Women are paid less, hit hardest by the lack of childcare—and progress towards any sort of equality is appallingly slow. That was the message on the eve of International Women’s Day from a survey by consultancy group PricewaterhouseCoopers (PwC). It said the root cause of this is the “motherhood penalty”—a result of entrenched discrimination and spiralling living and childcare costs.
The lack of childcare, and the horrendous cost of it, means women are being priced out of work—especially in poorer families. PwC added that the gender pay gap in 2021 was widening four times faster in Britain than it is in other richer countries.
It means an 18 year old woman entering the workforce will not see pay equality in their working lifetime. And it would take more than 50 years to reach gender pay parity.
Meanwhile, the Living Wage Foundation says more than 2 million women are paid below the real living wage—14 percent of women compared to 9 percent of men. Such statistics are depressingly familiar.
Women workers are paid less than men and more likely to be in part-time work with fewer rights and chances of promotion. Women tend to be in lower grades at work, and sectors where many women work are also among the worst paid.
The nuclear family unit, which is central to class society and takes a particular form under capitalism asserts women have to take the primary role in raising children, with all the discrimination and restrictions that implies.
And in Britain, over a decade of cuts and austerity have ravaged the services that would take some burden off women. Sexual harassment and discrimination are also widespread at work.
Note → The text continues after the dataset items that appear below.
Organism: Trifolium pratense
Source: MapMan bin assignment (PLAZA 5.0)

Genes assigned to this bin (1):
- TPR.G11735

MapMan bin: Amino acid metabolism > biosynthesis > glutamate family > histidine > phosphoribosyl-formimino-AICAR-phosphate isomerase
Identifier: 4.1.1.2.4
Parent terms: is a Amino acid metabolism > biosynthesis > glutamate family > histidine
Lipid A biosynthesis in Rhodopseudomonas palustris CGA009

Genome GCF_000195775.2 (Alphaproteobacteria); 9 of 9 orthologous groups present.

- LpxA, Acyl-[acyl carrier protein]--UDP-N-acetylglucosamine O-acyltransferase (COG1043; EC 2.3.1.129): TX73_RS15085 (WP_011158460.1, 280 aa)
  a (3R)-hydroxyacyl-[ACP] + UDP-N-acetyl-alpha-D-glucosamine = a UDP-3-O-[(3R)-3-hydroxyacyl]-N-acetyl-alpha-D-glucosamine + holo-[ACP]
- LpxC, UDP-3-O-acyl-N-acetylglucosamine deacetylase (COG0774; EC 3.5.1.108): TX73_RS18250 (WP_042441205.1, 320 aa)
  a UDP-3-O-[(3R)-3-hydroxyacyl]-N-acetyl-alpha-D-glucosamine + H2O = a UDP-3-O-[(3R)-3-hydroxyacyl]-alpha-D-glucosamine + acetate
- LpxD, UDP-3-O-[3-hydroxymyristoyl] glucosamine N-acyltransferase (COG1044; EC 2.3.1.191): TX73_RS15095 (WP_011158462.1, 360 aa)
  a UDP-3-O-[(3R)-3-hydroxyacyl]-alpha-D-glucosamine + a (3R)-hydroxyacyl-[ACP] = a UDP-2-N,3-O-bis[(3R)-3-hydroxyacyl]-alpha-D-glucosamine + holo-[ACP] + H(+)
- LpxB, Lipid A disaccharide synthetase (COG0763; EC 2.4.1.182): TX73_RS15075 (WP_011158458.1, 393 aa)
  a lipid X + a UDP-2-N,3-O-bis[(3R)-3-hydroxyacyl]-alpha-D-glucosamine = a lipid A disaccharide + UDP + H(+)
- LpxK, Tetraacyldisaccharide-1-P 4'-kinase (Lipid A 4'-kinase) (COG1663; EC 2.7.1.130): TX73_RS05950 (WP_011156723.1, 340 aa)
  a lipid A disaccharide + ATP = a lipid IVA + ADP + H(+)
- KdsA, 3-deoxy-D-manno-octulosonic acid (KDO) 8-phosphate synthase (COG2877; EC 2.5.1.55): TX73_RS14920 (WP_011158428.1, 287 aa)
  D-arabinose 5-phosphate + phosphoenolpyruvate + H2O = 3-deoxy-alpha-D-manno-2-octulosonate-8-phosphate + phosphate
- KdsB, CMP-2-keto-3-deoxyoctulosonic acid synthetase (COG1212; EC 2.7.7.38): TX73_RS19140 (WP_011159233.1, 245 aa)
  3-deoxy-alpha-D-manno-oct-2-ulosonate + CTP = CMP-3-deoxy-beta-D-manno-octulosonate + diphosphate
- KdtA, 3-deoxy-D-manno-octulosonic-acid transferase (COG1519; EC 2.4.99.12;EC 2.4.99.13): TX73_RS05945 (WP_011156722.1, 434 aa)
  a lipid IVA + CMP-3-deoxy-beta-D-manno-octulosonate = an alpha-Kdo-(2->6)-lipid IVA + CMP + H(+); an alpha-Kdo-(2->6)-lipid IVA + CMP-3-deoxy-beta-D-manno-octulosonate = an alpha-Kdo-(2->4)-alpha-Kdo-(2->6)-lipid IVA + CMP + H(+)
- LpxP, Palmitoleoyl-ACP: Kdo2-lipid-IV acyltransferase (COG1560; EC 2.3.1.242): TX73_RS10395 (WP_011157572.1, 310 aa)
  (9Z)-hexadecenoyl-[ACP] + alpha-Kdo-(2->4)-alpha-Kdo-(2->6)-lipid IVA (E. coli) = (9Z)-hexadecenoyl-(Kdo)2-lipid IVA (E. coli) + holo-[ACP]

Women have many reasons to resist, and they are fighting back. The majority of strikers on 15 March will be women—and that would be even more true if the NHS unions were out as well.
Women aren’t just striking. In many areas they are at the forefront of organising and running the strikes at rank and file level.
Unified struggle in the workplace provides an opportunity for collective resistance to challenge the role assumed by women across society and the consequences of it. Victories for the present wave of strikes will be a win for women, and for men.
Women socialists launched International Women’s Day as a result of strikes in the early 20th century. It has been nourished by waves of struggle since. Working class women and men fighting together in this period of struggle can begin to challenge inequality at work and show the way to challenge the chains of oppression.